Anwalt des Polizisten fordert Gutachten über Glaubwürdigkeit des Opfers

Das Schöffengericht am Amtsgericht Saarbrücken muss im Prozess gegen einen 31 Jahre alten Kommissar, der einen Rumänen misshandelt haben soll, entscheiden, ob ein Sachverständiger zur Glaubwürdigkeit des Opfers gehört wird.

Verteidiger Joachim Giring hat Zweifel an der Wahrhaftigkeit der Schilderung des polizeibekannten Rumänen angemeldet, der nach eigenen Angaben an schizophrenen Störungen leidet. Giring hat gestern per Beweisantrag die Einschaltung eines Gutachters gefordert. Oberstaatsanwältin Sabine Kräuter-Stockton betonte dagegen, der Zeuge habe seine Aussage wiederholt im Kern bestätigt. Zudem würden Schilderungen weiterer Zeugen und Tatsachen für die Glaubwürdigkeit des Mannes sprechen.
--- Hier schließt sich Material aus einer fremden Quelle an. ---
30. Stearoyl-UDP-glucosyltransferase diglucosyl (SUDPDGT)
   UDPglucose + Monoglucosyl-1,2 distearoylglycerol => H+ + UDP + Diglucosyl-1,2 distearoylglycerol  (cytosol)

31. stearoyl-lipoteichoic acid synthesis (n=24), linked, unsubstituted (TECA1S180)
   24 CDPglycerol + Diglucosyl-1,2 distearoylglycerol <=> 24 H+ + 24 CMP + Stearoyllipoteichoic acid (n=24), linked, unsubstituted  (cytosol)

32. Stearoyl-lipoteichoic acsd synthesis n=24 linked glucose substituted (TECA2S180)
   24 UDPglucose + Stearoyllipoteichoic acid (n=24), linked, unsubstituted <=> 24 H+ + 24 UDP + Stearoyllipoteichoic acid (n=24), linked, glucose substituted  (cytosol)

33. Stearoyl-lipoteichoic acid synthesis n=24 unlinked D-alanine substituted (TECA3S180)
   24 ATP + 24 D-alanine + Stearoyllipoteichoic acid (n=24), linked, unsubstituted => 24 H2O + 24 AMP + 24 Diphosphate + Stearoyllipoteichoic acid (n=24), linked, D-alanine substituted  (cytosol)
   Genes: 393127.9.peg.981

34. stearoyl-lipoteichoic acid synthesis (n=24), linked, N-acetylglucosamine substituted (TECA5S180)
   24 UDP-N-acetyl-alpha-D-glucosamine(2-) + Stearoyllipoteichoic acid (n=24), linked, unsubstituted <=> 24 H+ + 24 UDP + Stearoyllipoteichoic acid (n=24), linked, N-acetyl-D-glucosamine  (cytosol)
   Genes: 393127.9.peg.969 or 393127.9.peg.2484

35. Tetradecanoyl-CoA(myristoyl)-glycerol-3-phosphate O-acyltransferase (TDG3PACT)
   Tetradecanoyl-CoA (n-C14:0CoA) + Glycerol 3-phosphate <=> CoA + 1-tetradecanoyl-sn-glycerol 3-phosphate  (cytosol)
   Genes: (393127.9.peg.1288 or 393127.9.peg.1287) and (393127.9.peg.1826 or 393127.9.peg.1827)

36. anteisoheptadecanoyl-lipoteichoic acid synthesis (n=24), linked, unsubstituted (TECA1SAI17)
   Diglucosyl-1,2 dianteisoheptadecanoylglycerol + 24 CDPglycerol <=> 24 H+ + 24 CMP + Anteisoheptadecanoyllipoteichoic acid (n=24), linked, unsubstituted  (cytosol)

37. Anteisoheptadecanoyl-lipoteichoic acid synthesis n=24 linked glucose substituted (TECA2SAI17)
   24 UDPglucose + Anteisoheptadecanoyllipoteichoic acid (n=24), linked, unsubstituted <=> 24 H+ + 24 UDP + Anteisoheptadecanoyllipoteichoic acid (n=24), linked, glucose substituted  (cytosol)

38. Anteisoheptadecanoyl-lipoteichoic acid synthesis n=24 unlinked D-alanine substituted (TECA3SAI17)
   24 ATP + 24 D-alanine + Anteisoheptadecanoyllipoteichoic acid (n=24), linked, unsubstituted => 24 H2O + 24 AMP + 24 Diphosphate + Anteisoheptadecanoyllipoteichoic acid (n=24), linked, D-alanine substituted  (cytosol)
   Genes: 393127.9.peg.981

39. anteisoheptadecanoyl-lipoteichoic acid synthesis (n=24), linked, N-acetylglucosamine substituted (TECA5SAI17)
   24 UDP-N-acetyl-alpha-D-glucosamine(2-) + Anteisoheptadecanoyllipoteichoic acid (n=24), linked, unsubstituted <=> 24 H+ + 24 UDP + Anteisoheptadecanoyllipoteichoic acid (n=24), linked, N-acetyl-D-glucosamine  (cytosol)
   Genes: 393127.9.peg.969 or 393127.9.peg.2484

40. Myristoyl-lipoteichoic acid synthesis n=24 unlinked D-alanine substituted (TECA3S140)
   24 ATP + 24 D-alanine + Myristoyllipoteichoic acid (n=24), linked, unsubstituted => 24 H2O + 24 AMP + 24 Diphosphate + Myristoyllipoteichoic acid (n=24), linked, D-alanine substituted  (cytosol)
   Genes: 393127.9.peg.981

41. Palmitoyl-lipoteichoic acid synthesis n=24 unlinked D-alanine substituted (TECA3S160)
   24 ATP + 24 D-alanine + Palmitoyllipoteichoic acid (n=24), linked, unsubstituted => 24 H2O + 24 AMP + 24 Diphosphate + Palmitoyllipoteichoic acid (n=24), linked, D-alanine substituted  (cytosol)
   Genes: 393127.9.peg.981

42. Anteisopentadecanoyl-lipoteichoic acid synthesis n=24 unlinked D-alanine substituted (TECA3SAI15)
   24 ATP + 24 D-alanine + Anteisopentadecanoyllipoteichoic acid (n=24), linked, unsubstituted => 24 H2O + 24 AMP + 24 Diphosphate + Anteisopentadecanoyllipoteichoic acid (n=24), linked, D-alanine substituted  (cytosol)
   Genes: 393127.9.peg.981

43. Isotetradecanoyl-lipoteichoic acid synthesis n=24 unlinked D-alanine substituted (TECA3SI14)
   24 ATP + 24 D-alanine + Isotetradecanoyllipoteichoic acid (n=24), linked, unsubstituted => 24 H2O + 24 AMP + 24 Diphosphate + Isotetradecanoyllipoteichoic acid (n=24), linked, D-alanine substituted  (cytosol)
   Genes: 393127.9.peg.981

44. Isopentadecanoyl-lipoteichoic acid synthesis n=24 unlinked D-alanine substituted (TECA3SI15)
   24 ATP + 24 D-alanine + Isopentadecanoyllipoteichoic acid (n=24), linked, unsubstituted => 24 H2O + 24 AMP + 24 Diphosphate + Isopentadecanoyllipoteichoic acid (n=24), linked, D-alanine substituted  (cytosol)
   Genes: 393127.9.peg.981

45. Isohexadecanoyl-lipoteichoic acid synthesis n=24 unlinked D-alanine substituted (TECA3SI16)
   24 ATP + 24 D-alanine + Isohexadecanoyllipoteichoic acid (n=24), linked, unsubstituted => 24 H2O + 24 AMP + 24 Diphosphate + Isohexadecanoyllipoteichoic acid (n=24), linked, D-alanine substituted  (cytosol)
   Genes: 393127.9.peg.981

Das Gericht könne in eigener Sachkunde die Glaubwürdigkeit beurteilen. Deshalb soll der Beweisantrag abgelehnt werden. Der Vorsitzende Richter Markus Kehl kündigte für nächste Woche eine Entscheidung an. Er verlas gestern mehrere Atteste und Arztbriefe zur Krankengeschichte des Rumänen, der mehrfach in psychiatrischen Kliniken in Saarbrücken , Paris und Rumänien behandelt wurde.

Auf einem Feld bei Brebach-Fechingen kam es an einem Sonntagmorgen im Februar 2014 zu dem angeblichen Übergriff des Kommissars auf den 28-jährigen Rumänen. Sein damaliger Streifenpartner hat den Beamten belastet. Dem Rumänen wurde Pfefferspray ins gesprüht. Er wurde mit einem Fußtritt zu Boden gestoßen. Zudem soll er mit durchgeladener Dienstpistole bedroht worden sein. Der Polizist räumt Teile des Geschehens sein, spricht aber von Notwehr.